> Task goal
Look in the material below for the line with "- 4-Oxobutanoate +" and the line with "Biosynthesis of ansamycins", then set down exactly those two lines and all lines between, nothing more.

> Data for the task
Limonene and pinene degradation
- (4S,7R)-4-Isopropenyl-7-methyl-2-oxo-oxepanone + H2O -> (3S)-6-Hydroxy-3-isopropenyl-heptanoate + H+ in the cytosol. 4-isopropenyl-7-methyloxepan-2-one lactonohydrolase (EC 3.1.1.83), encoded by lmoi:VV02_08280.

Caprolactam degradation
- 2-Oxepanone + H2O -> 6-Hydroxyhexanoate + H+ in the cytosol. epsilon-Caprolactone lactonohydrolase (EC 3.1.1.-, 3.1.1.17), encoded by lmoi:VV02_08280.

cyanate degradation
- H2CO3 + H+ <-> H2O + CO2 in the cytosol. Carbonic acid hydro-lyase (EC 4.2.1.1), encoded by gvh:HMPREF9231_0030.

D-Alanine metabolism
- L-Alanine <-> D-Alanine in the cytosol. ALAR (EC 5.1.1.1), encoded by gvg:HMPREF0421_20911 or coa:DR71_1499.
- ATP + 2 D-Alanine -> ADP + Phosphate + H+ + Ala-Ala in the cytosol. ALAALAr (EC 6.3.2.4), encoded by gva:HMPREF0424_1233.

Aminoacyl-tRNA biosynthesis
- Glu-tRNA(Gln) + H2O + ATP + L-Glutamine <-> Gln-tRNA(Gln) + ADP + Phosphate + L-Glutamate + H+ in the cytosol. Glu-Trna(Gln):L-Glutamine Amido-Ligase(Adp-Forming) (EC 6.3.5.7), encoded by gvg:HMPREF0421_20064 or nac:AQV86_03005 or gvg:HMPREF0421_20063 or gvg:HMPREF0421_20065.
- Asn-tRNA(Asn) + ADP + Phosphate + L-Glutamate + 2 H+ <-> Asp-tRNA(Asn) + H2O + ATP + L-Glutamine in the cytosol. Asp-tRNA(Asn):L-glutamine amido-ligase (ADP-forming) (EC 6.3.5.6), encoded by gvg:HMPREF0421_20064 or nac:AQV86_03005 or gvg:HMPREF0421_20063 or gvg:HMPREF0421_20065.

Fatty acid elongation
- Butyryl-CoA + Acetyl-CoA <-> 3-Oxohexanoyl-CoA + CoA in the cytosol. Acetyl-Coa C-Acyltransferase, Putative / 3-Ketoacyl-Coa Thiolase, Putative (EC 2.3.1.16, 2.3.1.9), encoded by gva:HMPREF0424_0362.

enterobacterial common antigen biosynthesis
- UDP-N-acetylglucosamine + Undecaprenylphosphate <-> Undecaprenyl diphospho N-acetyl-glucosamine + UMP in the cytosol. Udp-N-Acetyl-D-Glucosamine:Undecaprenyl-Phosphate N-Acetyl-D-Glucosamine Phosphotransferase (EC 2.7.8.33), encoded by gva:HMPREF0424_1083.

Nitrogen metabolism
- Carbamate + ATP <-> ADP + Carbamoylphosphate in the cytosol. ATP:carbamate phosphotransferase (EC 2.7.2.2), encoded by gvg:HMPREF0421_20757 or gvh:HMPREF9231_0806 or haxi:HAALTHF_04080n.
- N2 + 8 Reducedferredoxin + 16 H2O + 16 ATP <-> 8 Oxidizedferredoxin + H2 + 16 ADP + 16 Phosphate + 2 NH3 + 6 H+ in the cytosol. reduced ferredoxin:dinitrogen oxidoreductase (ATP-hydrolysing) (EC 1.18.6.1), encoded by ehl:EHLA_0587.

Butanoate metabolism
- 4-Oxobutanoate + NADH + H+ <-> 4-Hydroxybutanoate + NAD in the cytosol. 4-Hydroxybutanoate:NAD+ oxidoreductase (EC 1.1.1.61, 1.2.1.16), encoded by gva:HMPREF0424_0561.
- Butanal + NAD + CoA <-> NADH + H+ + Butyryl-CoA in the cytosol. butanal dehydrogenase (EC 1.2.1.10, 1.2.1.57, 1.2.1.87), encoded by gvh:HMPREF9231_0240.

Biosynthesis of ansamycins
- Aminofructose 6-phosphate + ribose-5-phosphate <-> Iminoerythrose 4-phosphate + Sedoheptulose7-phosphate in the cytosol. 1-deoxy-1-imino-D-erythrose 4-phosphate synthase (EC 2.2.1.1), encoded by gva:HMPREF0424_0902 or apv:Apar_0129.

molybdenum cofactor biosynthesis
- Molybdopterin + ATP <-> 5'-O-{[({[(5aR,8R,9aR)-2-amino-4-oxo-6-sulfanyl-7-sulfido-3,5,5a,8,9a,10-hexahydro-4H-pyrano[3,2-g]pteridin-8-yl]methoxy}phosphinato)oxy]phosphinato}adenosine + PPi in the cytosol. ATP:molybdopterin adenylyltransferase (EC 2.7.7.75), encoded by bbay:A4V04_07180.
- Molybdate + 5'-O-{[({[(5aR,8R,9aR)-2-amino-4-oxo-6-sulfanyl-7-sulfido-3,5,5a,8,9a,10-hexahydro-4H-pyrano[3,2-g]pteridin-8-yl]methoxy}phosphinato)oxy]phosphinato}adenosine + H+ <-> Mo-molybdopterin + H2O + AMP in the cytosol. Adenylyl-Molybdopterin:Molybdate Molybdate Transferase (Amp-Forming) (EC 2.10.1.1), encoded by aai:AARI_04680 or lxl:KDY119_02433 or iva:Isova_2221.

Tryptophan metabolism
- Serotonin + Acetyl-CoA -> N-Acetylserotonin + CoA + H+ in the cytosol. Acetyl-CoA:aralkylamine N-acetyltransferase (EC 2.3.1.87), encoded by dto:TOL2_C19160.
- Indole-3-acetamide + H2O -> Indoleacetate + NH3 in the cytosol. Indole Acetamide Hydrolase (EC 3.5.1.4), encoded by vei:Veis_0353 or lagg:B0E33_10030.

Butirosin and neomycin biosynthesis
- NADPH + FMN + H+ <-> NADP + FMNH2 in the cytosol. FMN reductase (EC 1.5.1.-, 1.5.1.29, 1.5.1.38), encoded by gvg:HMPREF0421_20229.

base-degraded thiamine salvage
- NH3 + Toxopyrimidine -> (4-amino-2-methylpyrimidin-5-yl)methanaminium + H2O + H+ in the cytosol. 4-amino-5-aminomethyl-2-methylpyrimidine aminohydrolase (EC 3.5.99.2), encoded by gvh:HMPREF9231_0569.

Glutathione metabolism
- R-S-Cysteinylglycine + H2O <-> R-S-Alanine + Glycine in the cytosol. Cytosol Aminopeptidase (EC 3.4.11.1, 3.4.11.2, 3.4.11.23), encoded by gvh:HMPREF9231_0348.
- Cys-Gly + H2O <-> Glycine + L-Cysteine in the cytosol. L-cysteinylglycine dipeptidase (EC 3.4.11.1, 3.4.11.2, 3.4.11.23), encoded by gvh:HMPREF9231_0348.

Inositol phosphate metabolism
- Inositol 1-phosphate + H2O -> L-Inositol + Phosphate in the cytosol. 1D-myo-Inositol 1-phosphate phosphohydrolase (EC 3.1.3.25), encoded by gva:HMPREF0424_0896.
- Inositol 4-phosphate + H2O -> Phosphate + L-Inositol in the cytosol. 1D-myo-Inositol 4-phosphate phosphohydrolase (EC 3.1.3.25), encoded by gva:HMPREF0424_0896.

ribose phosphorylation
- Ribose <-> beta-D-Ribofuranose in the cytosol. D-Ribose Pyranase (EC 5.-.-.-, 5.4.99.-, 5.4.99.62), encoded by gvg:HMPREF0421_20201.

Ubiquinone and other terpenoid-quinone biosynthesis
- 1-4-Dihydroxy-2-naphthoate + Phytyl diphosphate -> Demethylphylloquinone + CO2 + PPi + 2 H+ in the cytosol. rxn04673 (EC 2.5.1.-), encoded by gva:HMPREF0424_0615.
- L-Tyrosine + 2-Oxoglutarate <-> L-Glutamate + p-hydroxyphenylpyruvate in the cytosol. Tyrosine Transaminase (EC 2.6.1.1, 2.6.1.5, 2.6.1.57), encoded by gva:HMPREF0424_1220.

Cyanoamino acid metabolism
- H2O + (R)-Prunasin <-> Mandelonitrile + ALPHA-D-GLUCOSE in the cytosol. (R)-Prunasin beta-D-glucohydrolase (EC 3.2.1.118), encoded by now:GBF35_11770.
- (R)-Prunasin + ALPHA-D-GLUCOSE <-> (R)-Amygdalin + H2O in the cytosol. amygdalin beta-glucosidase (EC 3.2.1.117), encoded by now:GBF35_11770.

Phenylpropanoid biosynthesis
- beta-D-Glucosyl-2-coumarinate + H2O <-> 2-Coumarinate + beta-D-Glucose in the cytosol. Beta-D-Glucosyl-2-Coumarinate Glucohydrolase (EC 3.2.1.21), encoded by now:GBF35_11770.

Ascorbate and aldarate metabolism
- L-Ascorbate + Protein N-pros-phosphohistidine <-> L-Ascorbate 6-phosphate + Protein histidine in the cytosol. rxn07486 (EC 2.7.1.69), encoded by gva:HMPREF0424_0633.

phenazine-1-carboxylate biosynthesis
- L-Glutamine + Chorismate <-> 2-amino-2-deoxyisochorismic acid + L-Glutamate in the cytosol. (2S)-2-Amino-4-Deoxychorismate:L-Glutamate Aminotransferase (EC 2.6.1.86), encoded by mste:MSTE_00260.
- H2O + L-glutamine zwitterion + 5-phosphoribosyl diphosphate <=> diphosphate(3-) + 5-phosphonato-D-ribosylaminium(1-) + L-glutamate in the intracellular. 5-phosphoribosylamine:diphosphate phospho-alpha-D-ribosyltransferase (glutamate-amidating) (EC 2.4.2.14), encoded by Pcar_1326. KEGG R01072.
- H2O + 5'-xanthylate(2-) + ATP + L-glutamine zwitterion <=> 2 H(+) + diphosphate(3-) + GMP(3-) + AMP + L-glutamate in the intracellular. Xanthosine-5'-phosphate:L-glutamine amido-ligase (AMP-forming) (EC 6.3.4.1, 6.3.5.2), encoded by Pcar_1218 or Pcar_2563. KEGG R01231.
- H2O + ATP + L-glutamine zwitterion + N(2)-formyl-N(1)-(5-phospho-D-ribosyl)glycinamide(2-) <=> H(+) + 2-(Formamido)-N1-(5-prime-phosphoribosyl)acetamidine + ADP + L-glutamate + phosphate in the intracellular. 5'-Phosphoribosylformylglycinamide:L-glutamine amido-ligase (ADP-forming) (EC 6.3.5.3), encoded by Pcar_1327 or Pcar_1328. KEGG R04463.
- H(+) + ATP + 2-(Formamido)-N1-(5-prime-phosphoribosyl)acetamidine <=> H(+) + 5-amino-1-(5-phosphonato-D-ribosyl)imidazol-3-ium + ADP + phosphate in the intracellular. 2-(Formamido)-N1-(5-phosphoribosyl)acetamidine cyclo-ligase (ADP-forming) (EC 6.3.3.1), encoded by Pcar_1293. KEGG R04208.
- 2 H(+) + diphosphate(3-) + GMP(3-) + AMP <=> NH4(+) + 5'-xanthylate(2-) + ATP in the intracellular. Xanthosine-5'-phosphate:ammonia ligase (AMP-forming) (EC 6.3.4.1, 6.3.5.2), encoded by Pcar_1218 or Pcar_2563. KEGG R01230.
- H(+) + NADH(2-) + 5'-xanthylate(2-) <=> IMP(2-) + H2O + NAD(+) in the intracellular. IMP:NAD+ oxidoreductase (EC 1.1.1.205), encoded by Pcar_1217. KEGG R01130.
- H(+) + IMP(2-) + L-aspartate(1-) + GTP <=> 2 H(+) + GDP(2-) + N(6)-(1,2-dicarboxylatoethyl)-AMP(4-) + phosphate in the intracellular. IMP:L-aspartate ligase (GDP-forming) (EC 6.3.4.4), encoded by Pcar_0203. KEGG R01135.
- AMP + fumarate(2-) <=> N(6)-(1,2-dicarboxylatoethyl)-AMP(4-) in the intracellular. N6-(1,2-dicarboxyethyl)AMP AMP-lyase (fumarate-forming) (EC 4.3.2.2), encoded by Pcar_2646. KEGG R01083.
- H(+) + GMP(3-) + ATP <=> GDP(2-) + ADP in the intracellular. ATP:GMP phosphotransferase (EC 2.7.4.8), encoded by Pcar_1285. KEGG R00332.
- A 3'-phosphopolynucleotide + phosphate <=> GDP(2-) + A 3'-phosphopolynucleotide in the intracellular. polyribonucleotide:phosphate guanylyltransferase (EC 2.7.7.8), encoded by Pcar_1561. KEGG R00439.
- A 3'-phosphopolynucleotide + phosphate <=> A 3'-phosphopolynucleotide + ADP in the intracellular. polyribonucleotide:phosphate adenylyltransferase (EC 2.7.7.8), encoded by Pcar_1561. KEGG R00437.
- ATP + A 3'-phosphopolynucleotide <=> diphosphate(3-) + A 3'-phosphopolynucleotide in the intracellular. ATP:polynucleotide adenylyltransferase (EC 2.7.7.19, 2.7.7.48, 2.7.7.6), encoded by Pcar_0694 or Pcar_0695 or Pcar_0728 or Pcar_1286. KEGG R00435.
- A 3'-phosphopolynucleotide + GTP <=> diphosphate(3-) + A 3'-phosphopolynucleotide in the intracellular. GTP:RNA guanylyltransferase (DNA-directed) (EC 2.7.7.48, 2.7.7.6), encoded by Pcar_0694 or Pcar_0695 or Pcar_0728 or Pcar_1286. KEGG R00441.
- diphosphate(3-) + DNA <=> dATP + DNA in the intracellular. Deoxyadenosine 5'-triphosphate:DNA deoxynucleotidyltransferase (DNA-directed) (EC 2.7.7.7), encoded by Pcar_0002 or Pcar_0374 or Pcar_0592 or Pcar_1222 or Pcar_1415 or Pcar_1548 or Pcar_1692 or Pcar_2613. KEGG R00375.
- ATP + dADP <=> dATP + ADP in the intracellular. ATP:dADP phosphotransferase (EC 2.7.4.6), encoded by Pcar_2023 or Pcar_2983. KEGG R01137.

> Solution for this task
- 4-Oxobutanoate + NADH + H+ <-> 4-Hydroxybutanoate + NAD in the cytosol. 4-Hydroxybutanoate:NAD+ oxidoreductase (EC 1.1.1.61, 1.2.1.16), encoded by gva:HMPREF0424_0561.
- Butanal + NAD + CoA <-> NADH + H+ + Butyryl-CoA in the cytosol. butanal dehydrogenase (EC 1.2.1.10, 1.2.1.57, 1.2.1.87), encoded by gvh:HMPREF9231_0240.

Biosynthesis of ansamycins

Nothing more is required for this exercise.